A Gorgosaurus Skeleton Will Be Privately Auctioned Off for the First Time
The specimen is expected to sell for $5 million to $8 million
A 76 million-year-old skeleton of the T. rex relative Gorgosaurus will be sold at a Sotheby's auction later this month in New York. This is the first specimen of its kind available for private ownership—all other known Gorgosaurus skeletons are in museums, per the Associated Press.
The dinosaur lived about 80 million to 73 million years ago, during the Late Cretaceous— about 10 million years before the T. rex. Like T. rex, the Gorgosaurus, which means “fierce lizard,” had sharp teeth and tiny arms. But it weighed only up to about 2 tons, while a T. rex could weigh as much as 8 tons.
This specimen was uncovered in 2018 at the Judith River Formation near Havre, Montana. Sotheby’s estimates it will sell for at least $5 million and perhaps as much as $8 million, per the AP.
“This specimen, which was a very large, mature individual at the time of death, has a particularly well-preserved skull, including a left maxilla and an assortment of cranial bones. Crucially the specimen also contains the three major bones which create the orbit, the feature which distinguishes the Gorgosaurus from the T. rex,” Sotheby's says, per USA Today’s Camille Fine.
The skeleton measures nearly 10 feet tall and 22 feet long. It’s “particularly exceptional” because of the rarity of this species found south of the Canadian border, Sotheby’s writes in an Instagram post.
“In my career, I have had the privilege of handling and selling many exceptional and unique objects, but few have the capacity to inspire wonder and capture imaginations quite like this unbelievable Gorgosaurus skeleton,” Cassandra Hatton, Sotheby’s global head of science and popular culture says, reports the AP.
But though the skeleton can legally be sold, not all paleontologists are happy about it.

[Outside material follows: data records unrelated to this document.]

Organism: Burkholderia pseudomallei (strain 668)

Sub-pathway: N-acetyl-alpha-D-glucosamine 1-phosphate from alpha-D-glucosamine 6-phosphate (route II)
Step 2 of 2: Bifunctional protein GlmU, gene glmU (BURPS668_0324), UniProt A3N4V7, EC 2.7.7.23, 2.3.1.157
  alpha-D-glucosamine 1-phosphate + acetyl-CoA = N-acetyl-alpha-D-glucosamine 1-phosphate + CoA + H(+) [RHEA:13725]
  N-acetyl-alpha-D-glucosamine 1-phosphate + UTP + H(+) = UDP-N-acetyl-alpha-D-glucosamine + diphosphate [RHEA:13509]
  Cofactors: Mg(2+)
  Location: Cytoplasm
  Function: Catalyzes the last two sequential reactions in the de novo biosynthetic pathway for UDP-N-acetylglucosamine (UDP-GlcNAc). The C-terminal domain catalyzes the transfer of acetyl group from acetyl coenzyme A to glucosamine-1-phosphate (GlcN-1-P) to produce N-acetylglucosamine-1-phosphate (GlcNAc-1-P), which is converted into UDP-GlcNAc by the transfer of uridine 5-monophosphate (from uridine 5-triphosphate), a reaction catalyzed by the N-terminal domain.
  Evidence for the pathway: by sequence model

Sub-pathway: UDP-N-acetyl-alpha-D-glucosamine from N-acetyl-alpha-D-glucosamine 1-phosphate
Step 1 of 1: Bifunctional protein GlmU, gene glmU (BURPS668_0324), UniProt A3N4V7, EC 2.7.7.23, 2.3.1.157
  alpha-D-glucosamine 1-phosphate + acetyl-CoA = N-acetyl-alpha-D-glucosamine 1-phosphate + CoA + H(+) [RHEA:13725]
  N-acetyl-alpha-D-glucosamine 1-phosphate + UTP + H(+) = UDP-N-acetyl-alpha-D-glucosamine + diphosphate [RHEA:13509]
  Cofactors: Mg(2+)
  Location: Cytoplasm
  Evidence for the pathway: by sequence model

Pathway: UDP-N-acetyl-alpha-D-glucosamine biosynthesis (nucleotide-sugar biosynthesis) in Burkholderia pseudomallei (strain 668).
Pathway: UDP-N-acetyl-alpha-D-glucosamine biosynthesis
Organism: Wolbachia sp. subsp. Brugia malayi (strain TRS)

Class: Nucleotide-sugar biosynthesis

Sub-pathway: N-acetyl-alpha-D-glucosamine 1-phosphate from alpha-D-glucosamine 6-phosphate (route II)
Step 2 of 2: Bifunctional protein GlmU, gene glmU (Wbm0088), UniProt Q5GTJ4, EC 2.7.7.23, 2.3.1.157
  alpha-D-glucosamine 1-phosphate + acetyl-CoA = N-acetyl-alpha-D-glucosamine 1-phosphate + CoA + H(+) [RHEA:13725]
  N-acetyl-alpha-D-glucosamine 1-phosphate + UTP + H(+) = UDP-N-acetyl-alpha-D-glucosamine + diphosphate [RHEA:13509]
  Cofactors: Mg(2+)
  Location: Cytoplasm
  Evidence for the pathway: by sequence model

Sub-pathway: UDP-N-acetyl-alpha-D-glucosamine from N-acetyl-alpha-D-glucosamine 1-phosphate
Step 1 of 1: Bifunctional protein GlmU, gene glmU (Wbm0088), UniProt Q5GTJ4, EC 2.7.7.23, 2.3.1.157
  alpha-D-glucosamine 1-phosphate + acetyl-CoA = N-acetyl-alpha-D-glucosamine 1-phosphate + CoA + H(+) [RHEA:13725]
  N-acetyl-alpha-D-glucosamine 1-phosphate + UTP + H(+) = UDP-N-acetyl-alpha-D-glucosamine + diphosphate [RHEA:13509]
  Cofactors: Mg(2+)
  Location: Cytoplasm
  Evidence for the pathway: by sequence model
Organism: Paramagnetospirillum magneticum (strain ATCC 700264 / AMB-1) (Magnetospirillum magneticum)

Sub-pathway: ADP-L-glycero-beta-D-manno-heptose from D-glycero-beta-D-manno-heptose 7-phosphate
Step 1 of 4: Bifunctional protein HldE, gene hldE (amb0778), UniProt Q2W993, EC 2.7.1.167, 2.7.7.70
  D-glycero-beta-D-manno-heptose 7-phosphate + ATP = D-glycero-beta-D-manno-heptose 1,7-bisphosphate + ADP + H(+) [RHEA:27473]
  D-glycero-beta-D-manno-heptose 1-phosphate + ATP + H(+) = ADP-D-glycero-beta-D-manno-heptose + diphosphate [RHEA:27465]
  Evidence for the pathway: by sequence model
Step 3 of 4: Bifunctional protein HldE, gene hldE (amb0778), UniProt Q2W993, EC 2.7.1.167, 2.7.7.70
  D-glycero-beta-D-manno-heptose 7-phosphate + ATP = D-glycero-beta-D-manno-heptose 1,7-bisphosphate + ADP + H(+) [RHEA:27473]
  D-glycero-beta-D-manno-heptose 1-phosphate + ATP + H(+) = ADP-D-glycero-beta-D-manno-heptose + diphosphate [RHEA:27465]
  Evidence for the pathway: by sequence model

Pathway: ADP-L-glycero-beta-D-manno-heptose biosynthesis (nucleotide-sugar biosynthesis) in Paramagnetospirillum magneticum (strain ATCC 700264 / AMB-1) (Magnetospirillum magneticum).
MNXR136324: isoheptadecanoyl-lysylphosphatidylglycerol synthesis

Reaction: diphosphate (MNXM11) + AMP (MNXM728294) + Isoheptadecanoyllysylphophatidylglycerol (MNXM8762) = L-lysine (MNXM1364268) + ATP (MNXM3) + Diisoheptadecanoylphosphatidylglycerol (MNXM5129)
Not balanced or not checked.

The same reaction in each source database:
- ModelSEED rxn10328 (isoheptadecanoyl-lysylphosphatidylglycerol synthesis): ATP + L-Lysine + Diisoheptadecanoylphosphatidylglycerol = PPi + AMP + H+ + Isoheptadecanoyllysylphophatidylglycerol
Persson, E.; Olsen, O.H. Activation loop 3 and the 170 loop interact in the active conformation of coagulation factor VIIa (2009), FEBS J., 276, 3099-3109.
Organisms: Homo sapiens
Protein: F7 (P08709)
Substrates and products: D-Ile-Pro-Arg-4-nitroanilide + H2O -> D-Ile-Pro-Arg + 4-nitroaniline; Factor X + H2O -> Factor Xa + ?
Inhibitors (-): 4-aminobenzamidine
Ki: 0.1 mM for 4-aminobenzamidine (wild-type + soluble tissue factor for induced allosteric activation of factor VIIa); 0.7 mM for 4-aminobenzamidine (mutant G372 + soluble tissue factor for induced allosteric activation of factor VIIa)
KM: 0.000012 mM for Factor X (mutant G372A + lipidated tissue factor for induced allosteric activation of factor VIIa, pH 7.4); 0.000015 mM for Factor X (wild-type FVIIa + lipidated tissue factor for induced allosteric activation of factor VIIa, pH 7.4); 0.0019 mM for Factor X (wild-type FVIIa + soluble tissue factor for induced allosteric activation of factor VIIa, pH 7.4); 0.003 mM for Factor X (wild-type FVIIa, pH 7.4); 0.0032 mM for Factor X (mutant G372A + soluble tissue factor for induced allosteric activation of factor VIIa, pH 7.4); 0.0054 mM for Factor X (mutant G372A, pH 7.4); 1.8 mM for D-Ile-Pro-Arg-4-nitroanilide (wild-type FVIIa + soluble tissue factor for induced allosteric activation of factor VIIa); 7.1 mM for D-Ile-Pro-Arg-4-nitroanilide (mutant G372A + soluble tissue factor for induced allosteric activation of factor VIIa, pH 7.4); 10 mM for D-Ile-Pro-Arg-4-nitroanilide (wild-type FVIIa, pH 7.4); 14 mM for D-Ile-Pro-Arg-4-nitroanilide (mutant G372A, pH 7.4)
kcat: 0.000007 s-1 for Factor X (mutant G372A, pH 7.4); 0.000049 s-1 for Factor X (wild-type FVIIa, pH 7.4); 0.00062 s-1 for Factor X (mutant G372A + soluble tissue factor for induced allosteric activation of factor VIIa, pH 7.4); 0.0021 s-1 for Factor X (mutant G372A + lipidated tissue factor for induced allosteric activation of factor VIIa, pH 7.4); 0.0027 s-1 for Factor X (wild-type FVIIa + soluble tissue factor for induced allosteric activation of factor VIIa, pH 7.4); 0.004 s-1 for Factor X (wild-type FVIIa + lipidated tissue factor for induced allosteric activation of factor VIIa, pH 7.4)
kcat/KM: 0.0012 mM-1 s-1 for Factor X (mutant G372A, pH 7.4); 0.016 mM-1 s-1 for Factor X (wild-type FVIIa, pH 7.4); 0.19 mM-1 s-1 for Factor X (mutant G372A + soluble tissue factor for induced allosteric activation of factor VIIa, pH 7.4); 1.4 mM-1 s-1 for Factor X (wild-type FVIIa + soluble tissue factor for induced allosteric activation of factor VIIa, pH 7.4); 180 mM-1 s-1 for Factor X (mutant G372A + lipidated tissue factor for induced allosteric activation of factor VIIa, pH 7.4); 270 mM-1 s-1 for Factor X (wild-type FVIIa + lipidated tissue factor for induced allosteric activation of factor VIIa)
Variants: G372A (mutant G372A, both in the free and tissue factor-bound form, exhibit reduced cleavage of factor X and of D-Ile-Pro-Arg-4-nitroanilide (kcat increased compared to wild-type), and have increased Km values compared with wild-type FVIIa. Inhibition of mutant G372A +soluble tissue factor by 4-aminobenzamidine is characterized by a seven-fold higher Ki than obtained with wild-type. Crystallographic and modelling data suggest that the most active conformation of FVIIa depends on the backbone hydrogen bond between Gly372 and Arg315 in the 170 loop. Native and active site-inhibited mutant G372A binds soluble tissue factor with the same affinity as the corresponding forms of FVIIa)
pH optimum: 7.4 (assay at)
Names used: factor VIIa
SPO75 (SGD:S000003928)
Organism: Saccharomyces cerevisiae S288C
Type: Gene Ontology causal activity model

Annotated activities:
- SPO75 has no recorded molecular function [no data found: GO_REF:0000015]
- SPO75 acts in ascospore wall assembly [mutant phenotype: PMID 15590821]
- SPO75 acts in ascospore formation [mutant phenotype: PMID 11470404]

"Any time that a vertebrate fossil is being sold, potentially privately, it's disturbing," Gregory Erickson, a paleobiologist at Florida State University in Tallahassee who is not involved with the auction, tells Live Science’s Laura Geggel. "It steals away the potential for scientific advancement. But then again, in this case as near as I can tell, the specimen has been legally collected, so it's fair game. That's where our laws are."
Kat Schroeder, a biologist at the University of New Mexico, also tells the publication that the private sale is “disappointing.”
“We shall have to hope that if this specimen is as nice as it seems, that whomever ends up with it will be willing to donate it to a museum," Schroeder tells Live Science.